Healthcare consumers say they want price transparency, but research suggests very few people actually use that information to lower their care costs.
A study published in the August issue of Health Affairs reports that a nationwide survey found that the number of patients who actually consult price-comparison tools during an encounter with the healthcare system is far lower than the number who believe price shopping is an important tool.
Of the nearly 3,000 nonelderly adults who had interacted with the healthcare system in the previous 12 months, only 13% indicated they looked at price-comparison information. Only 3% of those surveyed actually made decisions based on that information.
Another study in the same issue offers a case in point: When the California Public Employees’ Retirement System offered beneficiaries enrolled in a Blue Cross PPO plan a website and app for comparing prices and out-of-pocket spending among care providers in their network, patient response was similarly underwhelming.
About 12% of those with access to the tool used it in the first 15 months it was available, and savings across the patient population that used the tool averaged 14% compared to those who did not.
The authors of both studies note that their findings echo a growing body of recent research suggesting consumers have difficulty translating their interest in comparing the cost of care among providers into practical action.

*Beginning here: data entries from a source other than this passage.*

(R)-pantothenate biosynthesis in Baumannia cicadellinicola subsp. Homalodisca coagulata

Class: Cofactor biosynthesis

Sub-pathway: (R)-pantoate from 3-methyl-2-oxobutanoate
Step 1 of 2: 3-methyl-2-oxobutanoate hydroxymethyltransferase, gene panB (BCI_0230), UniProt Q1LTN1, EC 2.1.2.11
  (6R)-5,10-methylene-5,6,7,8-tetrahydrofolate + 3-methyl-2-oxobutanoate + H2O = 2-dehydropantoate + (6S)-5,6,7,8-tetrahydrofolate [RHEA:11824]
  Cofactors: Mg(2+)
  Location: Cytoplasm
  Evidence for the pathway: by sequence model

Sub-pathway: (R)-pantothenate from (R)-pantoate and beta-alanine
Step 1 of 1: Pantothenate synthetase, gene panC (BCI_0231), UniProt Q1LTN0, EC 6.3.2.1
  (R)-pantoate + beta-alanine + ATP = (R)-pantothenate + AMP + diphosphate + H(+) [RHEA:10912]
  Location: Cytoplasm
  Evidence for the pathway: by sequence model
Pyridoxine 5'-phosphate biosynthesis in Salmonella gallinarum (strain 287/91 / NCTC 13346)

Class: Cofactor biosynthesis

Sub-pathway: pyridoxine 5'-phosphate from D-erythrose 4-phosphate
Step 1 of 5: D-erythrose-4-phosphate dehydrogenase, gene epd (SG2965), UniProt B5RE31, EC 1.2.1.72
  D-erythrose 4-phosphate + NAD(+) + H2O = 4-phospho-D-erythronate + NADH + 2 H(+) [RHEA:12056]
  Location: Cytoplasm
  Function: Catalyzes the NAD-dependent conversion of D-erythrose 4-phosphate to 4-phosphoerythronate.
  Evidence for the pathway: by sequence model
Step 2 of 5: Erythronate-4-phosphate dehydrogenase, gene pdxB (SG2400), UniProt B5RCJ5, EC 1.1.1.290
  4-phospho-D-erythronate + NAD(+) = (R)-3-hydroxy-2-oxo-4-phosphooxybutanoate + NADH + H(+) [RHEA:18829]
  Location: Cytoplasm
  Function: Catalyzes the oxidation of erythronate-4-phosphate to 3-hydroxy-2-oxo-4-phosphonooxybutanoate.
  Evidence for the pathway: by sequence model
Step 3 of 5: Phosphoserine aminotransferase, gene serC (SG0919), UniProt B5R8J4, EC 2.6.1.52
  O-phospho-L-serine + 2-oxoglutarate = 3-phosphooxypyruvate + L-glutamate [RHEA:14329]
  4-(phosphooxy)-L-threonine + 2-oxoglutarate = (R)-3-hydroxy-2-oxo-4-phosphooxybutanoate + L-glutamate [RHEA:16573]
  Cofactors: pyridoxal 5'-phosphate
  Location: Cytoplasm
  Evidence for the pathway: by sequence model
Organism: Burkholderia pseudomallei (strain K96243)

Sub-pathway: riboflavin from 2-hydroxy-3-oxobutyl phosphate and 5-amino-6-(D-ribitylamino)uracil
Step 1 of 2: 6,7-dimethyl-8-ribityllumazine synthase, gene ribH (BPSL2627), UniProt Q63RP5, EC 2.5.1.78
  (2S)-2-hydroxy-3-oxobutyl phosphate + 5-amino-6-(D-ribitylamino)uracil = 6,7-dimethyl-8-(1-D-ribityl)lumazine + phosphate + 2 H2O + H(+) [RHEA:26152]
  Function: Catalyzes the formation of 6,7-dimethyl-8-ribityllumazine by condensation of 5-amino-6-(D-ribitylamino)uracil with 3,4-dihydroxy-2-butanone 4-phosphate. This is the penultimate step in the biosynthesis of riboflavin.
  Evidence for the pathway: by sequence model

Pathway: riboflavin biosynthesis (cofactor biosynthesis) in Burkholderia pseudomallei (strain K96243).
Pathway: adenosylcobalamin biosynthesis
Organism: Zymomonas mobilis subsp. mobilis (strain ATCC 31821 / ZM4 / CP4)

Class: Cofactor biosynthesis

Sub-pathway: precorrin-2 from uroporphyrinogen III
Step 1 of 1: Siroheme synthase, gene cysG (ZMO0006), UniProt Q5NRM4, EC 2.1.1.107, 1.3.1.76, 4.99.1.4
  uroporphyrinogen III + 2 S-adenosyl-L-methionine = precorrin-2 + 2 S-adenosyl-L-homocysteine + H(+) [RHEA:32459]
  precorrin-2 + NAD(+) = sirohydrochlorin + NADH + 2 H(+) [RHEA:15613]
  siroheme + 2 H(+) = sirohydrochlorin + Fe(2+) [RHEA:24360]
  Evidence for the pathway: by sequence model

Sub-pathway: sirohydrochlorin from precorrin-2
Step 1 of 1: Siroheme synthase, gene cysG (ZMO0006), UniProt Q5NRM4, EC 2.1.1.107, 1.3.1.76, 4.99.1.4
  uroporphyrinogen III + 2 S-adenosyl-L-methionine = precorrin-2 + 2 S-adenosyl-L-homocysteine + H(+) [RHEA:32459]
  precorrin-2 + NAD(+) = sirohydrochlorin + NADH + 2 H(+) [RHEA:15613]
  siroheme + 2 H(+) = sirohydrochlorin + Fe(2+) [RHEA:24360]
  Evidence for the pathway: by sequence model
Pathway: ubiquinone biosynthesis
Organism: Coprinopsis cinerea (strain Okayama-7 / 130 / ATCC MYA-4618 / FGSC 9003) (Inky cap fungus) (Hormographiella aspergillata)

Class: Cofactor biosynthesis

Member: Ubiquinone biosynthesis protein COQ4, mitochondrial, gene COQ4, UniProt A8P488, EC 4.1.1.130
  a 4-hydroxy-3-methoxy-5-(all-trans-polyprenyl)benzoate + H(+) = a 2-methoxy-6-(all-trans-polyprenyl)phenol + CO2 [RHEA:81179]
  Cofactors: Zn(2+)
  Location: Mitochondrion inner membrane; Peripheral membrane protein; Matrix side
  Function: Lyase that catalyzes the C1-decarboxylation of 4-hydroxy-3-methoxy-5-(all-trans-polyprenyl)benzoic acid into 2-methoxy-6-(all-trans-polyprenyl)phenol during ubiquinone biosynthesis.
  Evidence for the pathway: by sequence model
FAD biosynthesis in Korarchaeum cryptofilum (strain OPF8)

Class: Cofactor biosynthesis

Sub-pathway: FAD from FMN
Step 1 of 1: FAD synthase, gene ribL (Kcr_0065), UniProt B1L7J8, EC 2.7.7.2
  FMN + ATP + H(+) = FAD + diphosphate [RHEA:17237]
  Cofactors: a divalent metal cation
  Function: Catalyzes the transfer of the AMP portion of ATP to flavin mononucleotide (FMN) to produce flavin adenine dinucleotide (FAD) coenzyme.
  Evidence for the pathway: by sequence model
Pyridoxine 5'-phosphate biosynthesis in Cupriavidus metallidurans (strain ATCC 43123 / DSM 2839 / NBRC 102507 / CH34) (Ralstonia metallidurans)

Class: Cofactor biosynthesis

Sub-pathway: pyridoxine 5'-phosphate from D-erythrose 4-phosphate
Step 5 of 5: Pyridoxine 5'-phosphate synthase, gene pdxJ (Rmet_2415), UniProt Q1LKN4, EC 2.6.99.2
  3-amino-2-oxopropyl phosphate + 1-deoxy-D-xylulose 5-phosphate = pyridoxine 5'-phosphate + phosphate + 2 H2O + H(+) [RHEA:15265]
  Location: Cytoplasm
  Function: Catalyzes the complicated ring closure reaction between the two acyclic compounds 1-deoxy-D-xylulose-5-phosphate (DXP) and 3-amino-2-oxopropyl phosphate (1-amino-acetone-3-phosphate or AAP) to form pyridoxine 5'-phosphate (PNP) and inorganic phosphate.
  Evidence for the pathway: by sequence model
Coenzyme A biosynthesis in Salmonella enteritidis PT4 (strain P125109)

Class: Cofactor biosynthesis

Sub-pathway: CoA from (R)-pantothenate
Step 1 of 5: Pantothenate kinase, gene coaA (SEN3928), UniProt B5QXR5, EC 2.7.1.33
  (R)-pantothenate + ATP = (R)-4'-phosphopantothenate + ADP + H(+) [RHEA:16373]
  Location: Cytoplasm
  Evidence for the pathway: by sequence model
Step 4 of 5: Phosphopantetheine adenylyltransferase, gene coaD (SEN3547), UniProt B5R5F8, EC 2.7.7.3
  (R)-4'-phosphopantetheine + ATP + H(+) = 3'-dephospho-CoA + diphosphate [RHEA:19801]
  Cofactors: Mg(2+)
  Location: Cytoplasm
  Evidence for the pathway: by sequence model
Methanofuran biosynthesis in Methanosarcina barkeri (strain Fusaro / DSM 804)

Class: Cofactor biosynthesis

Member: Probable L-tyrosine/L-aspartate decarboxylase, gene mfnA (Mbar_A0977), UniProt Q46DU3, EC 4.1.1.11, 4.1.1.25
  L-tyrosine + H(+) = tyramine + CO2 [RHEA:14345]
  L-aspartate + H(+) = beta-alanine + CO2 [RHEA:19497]
  Cofactors: pyridoxal 5'-phosphate
  Evidence for the pathway: by sequence model
Member: (5-formylfuran-3-yl)methyl phosphate synthase, gene mfnB (Mbar_A1101), UniProt Q46DH3, EC 4.2.3.153
  2 D-glyceraldehyde 3-phosphate = 4-(hydroxymethyl)-2-furancarboxaldehyde phosphate + phosphate + 2 H2O [RHEA:43536]
  Function: Catalyzes the formation of 4-(hydroxymethyl)-2-furancarboxaldehyde phosphate (4-HFC-P) from two molecules of glyceraldehyde-3-P (GA-3-P).
  Evidence for the pathway: by sequence model
Thiamine diphosphate biosynthesis in Geobacter metallireducens (strain ATCC 53774 / DSM 7210 / GS-15)

Class: Cofactor biosynthesis

Member: Phosphomethylpyrimidine synthase, gene thiC (Gmet_2910), UniProt Q39RJ6, EC 4.1.99.17
  5-amino-1-(5-phospho-beta-D-ribosyl)imidazole + S-adenosyl-L-methionine = 4-amino-2-methyl-5-(phosphooxymethyl)pyrimidine + CO + 5'-deoxyadenosine + formate + L-methionine + 3 H(+) [RHEA:24840]
  Cofactors: [4Fe-4S] cluster
  Evidence for the pathway: by sequence model
Member: Thiazole synthase, gene thiG (Gmet_2934), UniProt Q39RH2, EC 2.8.1.10
  [ThiS sulfur-carrier protein]-C-terminal-Gly-aminoethanethioate + 2-iminoacetate + 1-deoxy-D-xylulose 5-phosphate = [ThiS sulfur-carrier protein]-C-terminal Gly-Gly + 2-[(2R,5Z)-2-carboxy-4-methylthiazol-5(2H)-ylidene]ethyl phosphate + 2 H2O + H(+) [RHEA:26297]
  Location: Cytoplasm
  Evidence for the pathway: by sequence model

In the nationwide study, the authors found patients encountered two barriers to the use of price comparisons: lack of accessibility of price data and structural resistance to switching providers. For price shopping to be effective, they suggest regulatory action requiring price transparency will fall short of the mark. Instead, the industry needs to focus on broader accessibility of information that makes sense to patients and on which patients can reasonably act.
Even that may not be sufficient to make price comparison broadly effective, however.
“Our results show that even if the information were more easily accessible, patients’ preferences to maintain provider relationships and efforts to coordinate care would limit overall rates of shopping,” the authors wrote.